- What the task requires:
Extract, from the records beneath this instruction, each line that contains the word "with".

- Task data:

+===+

Organism: Homo sapiens
Source: Probes & Drugs

Targets (4):
- LCK (LCK proto-oncogene, Src family tyrosine kinase): inhibitor; biochemical pActivity 8.26
- FLT3 (fms related receptor tyrosine kinase 3): inhibitor; biochemical pActivity 9.55
- SRC (SRC proto-oncogene, non-receptor tyrosine kinase): inhibitor; biochemical pActivity 8.22
- YES1 (YES proto-oncogene 1, Src family tyrosine kinase): inhibitor; biochemical pActivity 8.24

Compound: MAX-40279
Organism: Homo sapiens
Source: Gene Ontology annotations
Aspect: molecular function
Evidence codes: IBA biological aspect of ancestor; IPI physical interaction; ISS sequence or structural similarity

Genes annotated directly (2):
- INHBA (inhibin subunit beta A): enables, IPI with UniProtKB:P27038 PMID:7890768; IPI with ACVR1B PMID:7890768
- MAGI2 (membrane associated guanylate kinase, WW and PDZ domain containing 2): enables, ISS; IBA

GO term: type II activin receptor binding
Binding to a type II activin receptor.
Identifier: GO:0070699
Parent terms: is a activin receptor binding
# hsa-miR-520a-5p

Organism: Homo sapiens
Source: DIANA-TarBase v9

Targets supported by HITS-CLIP (153):
ACTG1, ACTR3, ADGRE5, ADSL, ANKHD1, ANKHD1-EIF4EBP3, AP1G1, ARHGAP33, ATL3, ATP6V0B, BAD, BAHD1, BCKDHA, BLOC1S2, BLOC1S5, BTBD1, BZW1, CAMK2G, CAPN3, CCPG1, CDC50A, CEP350, COPB2, COPS8, CPA1,
CPA2, CREB3, CSDE1, CTPS1, CYB5R3, DCLRE1B, DDX42, DENND2C, DHDDS, DIAPH1, DIAPH3, DMTN, DPM1, DUSP16, DYNC1H1, DYNLL2, EFNA5, ELK1, ENSG00000258461, ENSG00000280148, ENSG00000284431, ENSG00000286001, ERC1, ETS2, FEM1C,
FGFR2, FOSL2, GALNT1, GANAB, GDI1, GOLGB1, GPR107, GRAMD2B, GTPBP4, HELZ2, HSPH1, HYOU1, KDM2A, KIF13A, LBR, LPL, LRP6, LTV1, MACF1, MAN1A1, MBNL2, MESD, MKNK2, MRPS15, NAA35,
NANP, NAV1, NUP160, NUP210, PAAF1, PAFAH1B1, PANK3, PDIA3, PHACTR2, PIK3CA, PITPNB, PKM, PKN1, PPM1A, PPP1R15B, PRELID3B, PRKDC, PTPRM, QKI, RANBP9, RASAL2, RBM15, RCHY1, RIMBP2, RMND5A,
RNF216, RPA3, RPP30, RSBN1L, SAXO6, SCAF11, SDHA, SEC31A, SESN1, SHTN1, SLC25A44, SLC4A4, SLTM, SMAD7, SP3, SPECC1L, SPECC1L-ADORA2A, SPEN, SPTBN1, SST, STAG1, SUN1, SUZ12, SYK, TARS1,
TASOR, TAX1BP3, TCP1, TCTN2, TGFBR2, TMEM167A, TMOD3, TMPO, TOPORS, TRAPPC13, TSG101, USP2, USP4, UTRN, VPS13A, WNT4, WWP1, YTHDF3, ZBTB20, ZCCHC2, ZFP91, ZFP91-CNTF, ZNF106, ZNF267, ZNF462,
ZNF618, ZNF652, ZSWIM6

Targets supported by HITS-CLIP, PAR-CLIP (2):
- CELF1 (CUGBP Elav-like family member 1)
- TTC38 (tetratricopeptide repeat domain 38)

Targets supported by PAR-CLIP (39):
PDK3, PODXL, INO80, CSNK1A1, ATP13A3, LMNB1, RBM12, MED13L, HELZ, MAST2, ERG28, KNTC1, PUM2, DNAAF2, CRELD1, TET1, LSR, C6orf62, RBPMS, MASTL, KDM5B, ITM2B, MT-CO1, CDIP1, CNBP,
SETD5, FGD4, FLNA, FAT1, SPNS1, RECQL5, CLCN3, SRSF1, B3GALT5, GNL3, CTNNB1, HACD3, TSN, NACC2
negative regulation of transcription regulatory region dna binding
Homo sapiens, Harmonizome dataset GO Biological Process Annotations

Any process that stops, prevents or reduces the frequency, rate or extent of transcription regulatory region DNA binding. (Gene Ontology, GO_2000678)

Link: http://amigo.geneontology.org/amigo/term/GO:2000678
Set type: biological process
Association: gene-biological process associations from curated gene annotations
Measurement: association by literature curation

Genes (16):
- ANKRD33 (ankyrin repeat domain 33)
- DDIT3 (DNA damage inducible transcript 3)
- GATA1 (GATA binding protein 1)
- HAND1 (heart and neural crest derivatives expressed 1)
- HEY1 (hes related family bHLH transcription factor with YRPW motif 1)
- HEY2 (hes related family bHLH transcription factor with YRPW motif 2)
- LHX2 (LIM homeobox 2)
- MAD2L2 (mitotic arrest deficient 2 like 2)
- MSX1 (msh homeobox 1)
- MSX2 (msh homeobox 2)
- PER2 (period circadian regulator 2)
- PPARA (peroxisome proliferator activated receptor alpha)
- SIN3A (SIN3 transcription regulator family member A)
- SOX11 (SRY-box transcription factor 11)
- SRI (sorcin)
- ZNF675 (zinc finger protein 675)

+===+

- Answer to the problem:
- INHBA (inhibin subunit beta A): enables, IPI with UniProtKB:P27038 PMID:7890768; IPI with ACVR1B PMID:7890768
- HEY1 (hes related family bHLH transcription factor with YRPW motif 1)
- HEY2 (hes related family bHLH transcription factor with YRPW motif 2)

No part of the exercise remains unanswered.